The Researcher

Graph showing wheat yields
Graph showing the 4.5 fold increase in Mexican wheat production caused by Borlaug's wheat.

Borlaug’s goal was to make Mexico self-sufficient in wheat production. In 1944 wheat was seldom grown due to devastating stem rust disease epidemics. Norman, with the help of Joe Rupert (a University of Minnesota alum), taught uneducated Mexican farm youths plant breeding techniques. Norman explained genetic crosses in terms of ‘marriages’ between cows and bulls. Being raised on farms they understood that analogy, worked hard and soon excelled at making ‘wheat marriages.’ Some of these young men continued their educations and became internationally acclaimed wheat breeders. 

Borlaug and his working group were rebels. They defied plant breeding dogma. They worked by an unspoken motto—’Tell us what needs to happen, and then get out of our way’. They created a revolutionary high volume "shuttle breeding" program. They bred wheat using two distinct latitudes and seasons in the same year. In summer they bred wheat at high altitude near Mexico City, in winter they used the Yaqui Valley of northern Mexico—an irrigated part of the Sonoran Desert. Thus, they bred two generations of wheat a year, when other breeders produced but one. They ‘married’ thousands of wheat parents yearly, while most breeders managed less than 200 per year. They started in 1945 and released their first breakthrough Mexican variety, Yaqui 50, in 1950. By 1956 Mexico was self sufficient in wheat production.

Yaqui Valley wheat - 1943
Wheat growing in the Yaqui Valley in Mexico in 1944 before Borlaug started. This field was not uniform and was riddled with stem rust of wheat. The projected yield for this field was only 10 bushels per acre.

They built on the Yaqui 50 success and through continuous collaborations and arduous work they were rewarded in 1960 with robust, short-strawed, disease resistant wheat varieties which had abundant plump grain heads. Their grain yields were enormous compared to any previous wheat. These ‘miracle Mexican Wheats’ eventually became the genetic foundation of bread wheat grown throughout the world.
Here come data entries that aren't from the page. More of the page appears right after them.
2.A.49.2.13  Clh-3; Clc-3, Clh3, Clc3 of 1001 aas and 11 TMSs. Isoform a: Voltage-gated chloride channel (Rutledge et al. 2002; Denton et al. 2005). Insensitive to depolarizing voltages; requires low voltages for activation; insensitive to chloride levels but has a mild sensitivity to low pH. Channel gating properties are conferred by the cytoplasmic C-terminus (He et al. 2006). Plays a role in egg laying by modulating hermaphrodite-specific neuron excitability and the ovulatory contractions of gap-junction-coupled gonadal sheath cells (Branicky et al. 2014). When active, may prevent tubular formation of the excretory canals (Hisamoto et al. 2008). Activated during oocyte meiotic maturation and by membrane hyperpolarization and cell swelling (Denton et al. 2004). Inhibited by Zn2+ and to a lesser extent by Cd2+(Rutledge et al. 2001). Isoform b: Voltage-gated chloride channel sensitive to depolarizing conditioning voltages; requires stronger voltages for activation and activation is slower, is inhibited by low concentrations of chloride and is activated by low pH. Channel gating properties are conferred by the cytoplasmic C-terminus (He et al. 2006).
  Example: Clh3 of Caenorhabditis elegans
  Substrates: chloride
  Protein: clh-3 (Q9BMK9) - Chloride channel protein clh-3 - Caenorhabditis elegans - 11 TMS - Cell membrane / Multi-pass membrane protein

2.A.49.2.14  The voltage-gated chloride channel, CLCNKB, CLCCK or CLC-Kb of 687 aas and 10 TMSs in a 2 + 2 + 2 + 2 + 2 arrangement. These anion channels have several functions including the regulation of cell volume; membrane potential stabilization, signal transduction and transepithelial transport. It may also be important in urinary concentrating mechanisms (Estévez et al. 2001). Inactivated variants in the CLCNKB gene, encoding the basolateral chloride channel ClC-Kb cause classic Bartter syndrome, characterized by hypokalemic metabolic alkalosis and hyperreninemic hyperaldosteronism (Wang et al. 2018).
  Example: CLCNKb of Pseudomonas sp. UK4 [Bacteria, Proteobacteria]
  Substrates: fluoride, chloride, anion

2.A.49.2.15  Chloride channel protein, CLCNKB or ClC-Kb or CLCKB of 687 aas and 10 TMSs in a 2 + 2 + 2 + 2 + 2 TMS arrangement. Voltage-gated chloride channel. Chloride channels have several functions including the regulation of cell volume; membrane potential stabilization, signal transduction and transepithelial transport. May be important in urinary concentrating mechanisms (Estévez et al. 2001). CLCNKB Complex Heterozygous Mutations play a role in Adult-Onset Type III Bartter Syndrome (Chen and Hong 2024).
  Example: CLCNKB of Homo sapiens
  Substrates: chloride, anion
  Protein: CLCNKB (P51801) - Chloride channel protein ClC-Kb - Homo sapiens (Human) - 10 TMS - Cell membrane / Multi-pass membrane protein

2.A.49.2.16  H+/Cl- exchange transporter 5, ClC-5 (CLCN5; CLCK2) of 816 aas and 12 TMSs in a 1 + 1 + 2 + 2 + 2 + 2 + 2 TMS arrangement. It functions as antiport system and exchanges chloride ions against protons (Neagoe et al. 2010). ClC-5 is expressed in the apical membrane of cyst epithelia and is a likely candidate mediating Cl- secretion into the kidney cyst lumen in the tuberous sclerosis complex (TSC) (Barone et al. 2022). Dent disease (DD) is a hereditary renal disorder characterized by low molecular weight (LMW) proteinuria and progressive renal failure. Inactivating mutations of the CLCN5 gene encoding the 2Cl-/H+exchanger ClC-5 have been identified in patients with DD type 1. ClC-5 is essentially expressed in proximal tubules (PT) where it is thought to play a role in maintaining an efficient endocytosis of LMW proteins (Sakhi et al. 2024). Defects can give rise to the symptoms of Dent's Disease (Jiang et al. 2025).
  Example: CLC5 of Homo sapiens
  Substrates: chloride, hydron
  Protein: CLCN5 (P51795) - H(+)/Cl(-) exchange transporter 5 - Homo sapiens (Human) - 11 TMS - Golgi apparatus membrane / Multi-pass membrane protein

2.A.49.2.17  ClC-c of 893 aas and 11 TMSs. Drosophila ClC-c is a homolog of human CLC-5 and a new model for Dent Disease type 1 (Reynolds et al. 2024).
  Example: ClC-c of Drosophila melanogaster
  Substrates: chloride, hydron
  Protein: ClC-c (Q9VUY1) - Chloride channel protein - Drosophila melanogaster (Fruit fly) - 11 TMS - Membrane / Multi-pass membrane protein

2.A.49.3.1  NO3-:H+ (or less efficiently, Cl-:H+) antiporter, ClC-A or CLCa (De Angeli et al., 2006; Bergsdorf et al., 2009). Responsible for nitrate uptake into vacuoles (Zifarelli and Pusch, 2009b). It is up-regulated under salt stress conditions (Yang et al. 2018) and may play a role in nitrate and Cd2+ resistance (Liao et al. 2019). The cryoEM structure has been solved at 2.8 Å resolution. An almost identical sequence has Uniprot acc # P92941 and differs from the one included in TCDB between residues 380 and 430, possibly due to sequencing errors. The central nitrate is shifted by approximately 1.4 Å from chloride, which is likely caused by a weaker interaction between the anion and Pro160; the side chains of aromatic residues around the central binding site are rearranged to accommodate the larger nitrate (He et al. 2022). The regulatory mechanisms of AtCLCa by nucleotides and phospholipids have been proposed (Yang et al. 2023).
  Example: ClC-A of Arabidopsis thaliana (Q96325) [Plants]
  Substrates: chloride, hydron, nitrate
  Protein: Q96325 - Voltage-gated chloride channel aka CLC-A - Arabidopsis thaliana (Mouse-ear cress) - 13 TMS - Golgi apparatus membrane / Multi-pass membrane protein
  Pfam: PF00571, PF00654

2.A.49.3.2  Mitochondrial inner membrane anion channel (IMAC). Fatty acids induce chloride permeation in rat liver mitochondria probably by activation of the inner membrane anion channel (IMAC) (Schönfeld et al. 2004).
  Example: ClC-Nt2 (ClC-1) of Nicotiana tabacum (Q9XF71) [Plants]
  Substrates: anion
  Protein: LOC107777321 (Q9XF71) - ClC-Nt2 - Nicotiana tabacum (Common tobacco) - 13 TMS - Golgi apparatus membrane / Multi-pass membrane protein
  Pfam: PF00571, PF00654

2.A.49.3.3  CLC-7, CLC7 or Clcn7 Cl-:H+ antiporter; provides the primary Cl- permeation pathway in the lysosome (Graves et al., 2008). Cl- provides the counter ion for acidification of the lysosomal lumen via the V-type ATPase (Mindell, 2012). It is a slowly voltage-gated 2Cl-/1H+-exchanger and requires Ostm1 for transport activity (Leisle et al., 2011). Common gating (involving both of the two subunits) underlies the slow voltage activation dependent on the C-terminal CBS domain (Ludwig et al. 2013). Lethal CLCN7-related osteopetrosis has been described (Rössler et al. 2021). ClC-7 drives intraphagosomal chloride accumulation to support hydrolase activity and phagosome resolution (Wu et al. 2023). CLCN7 is a pathogenesis protein in osteopetrosis (Ma et al. 2023). Overactivity of ClC-7 induces pathologically enlarged vacuoles in many tissues, which is distinct from lysosomal storage observed with the loss of ClC-7 function. Osteopetrosis results from a loss of ClC-7, but osteoclasts remain resilient to increased ClC-7 activity (Polovitskaya et al. 2024). Osteopetrosis can be caused by CLCN7 mutations (Chen et al. 2024).
  Example: CLC-7 of Homo sapiens (P51798) [Animals]
  Substrates: chloride
  Proteins: CLCN7 (P51798) - H(+)/Cl(-) exchange transporter 7 - Homo sapiens (Human) - 10 TMS - Lysosome membrane / Multi-pass membrane protein; OSTM1 (Q86WC4) - Osteopetrosis-associated transmembrane protein 1 - Homo sapiens (Human) - 2 TMS
  Structures: 7BXU, 7JM7
  OMIM: 166600, 602727, 611490
  PMIDs: 14702039, 15616553, 15489334, 8543009, 9565675, 17081983, 18449189, 11207362, 11741829, 14584882, 17033731
  Pfam: PF00571, PF00654
Ins2 (MGI:MGI:96573)
Organism: Mus musculus
Type: Gene Ontology causal activity model

Annotated activities:
- Ins2 acts causally upstream of or within positive regulation of ERK1 and ERK2 cascade (input Mapk3; input Mapk1) [PMID 12059784]
- Ins2 acts causally upstream of or within regulation of phosphorylation [PMID 12059784]
- Ins2 acts causally upstream of or within myotube differentiation [PMID 15282335]
- Ins2 acts causally upstream of or within D-glucose transmembrane transport [PMID 12297296]
- Ins2 acts causally upstream of or within positive regulation of phosphatidylinositol 3-kinase/protein kinase B signal transduction [PMID 11375348]
- Ins2 acts causally upstream of or within glucose metabolic process [PMID 11854325]
- Ins2 acts causally upstream of or within ER overload response [PMID 11854325]
- Ins2 acts causally upstream of or within insulin receptor signaling pathway [PMID 12805218]
- Ins2 acts causally upstream of or within intrinsic apoptotic signaling pathway in response to endoplasmic reticulum stress [PMID 11854325]
- Ins2 acts causally upstream of or within regulation of protein binding [PMID 9507006]
- Ins2 acts causally upstream of or within positive regulation of peptidyl-tyrosine phosphorylation (input Irs2) [PMID 23775122]
- Ins2 acts causally upstream of or within glucose homeostasis [PMID 23274896]
- Ins2 acts causally upstream of or within regulation of gene expression [PMID 19293336]
- Ins2 acts causally upstream of or within lipid catabolic process [PMID 12805218]
- Ins2 acts causally upstream of or within myoblast fusion [PMID 15282335]
- Ins2 acts causally upstream of or within negative regulation of transcription by RNA polymerase II (input G6pc1) [PMID 9689059]
Other statements:
- Ins2 (located in cytoplasm (part of pancreas; part of type B pancreatic cell)) [PMID 15793245]
- Ins2 (located in cytosol) [PMID 21828338]
- Ins2 (located in nucleus) [PMID 12488434]
- Ins2 (located in secretory granule) [PMID 15788565]
- Ins2 (part of sno(s)RNA-containing ribonucleoprotein complex) [PMID 12488434]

By using two distinctly differing geographic research sites, and two seasons per year, Borlaug found that he had inadvertently eliminated day length sensitivity from his program’s wheats. This proved to be a serendipitous, monumental breakthrough for plant breeding. His wheat readily adapted to most geographic growing regions in Mexico and proved adaptable worldwide.

Borlaug’s wheat seeds were given, along with training and education programs, to any country requesting them. However, recipient nations were required to dedicate resources to breeding wheat, and build graduate level colleges of agriculture. The goal was to build a self-sufficient, educated group of scientists in each nation to carry on after Borlaug’s group left.

Yaqui Valley wheat - 2004
The benefits of having Borlaug's wheat varieties on display in the Yaqui Valley in Mexico in 2004.

By the 1970’s Borlaug’s wheat and accompanying technology greatly increased production in Pakistan and India. The miracle wheat provided food that averted what would assuredly have been massive famines. Even today these wheat varieties and their relatives continue to feed the world. In the year 2000, when a new race of the stem rust fungus arose in Uganda and threatened wheat production, it was estimated that 80% of all wheat varieties grown worldwide had Borlaug’s wheat and rust resistance genes in their lineages.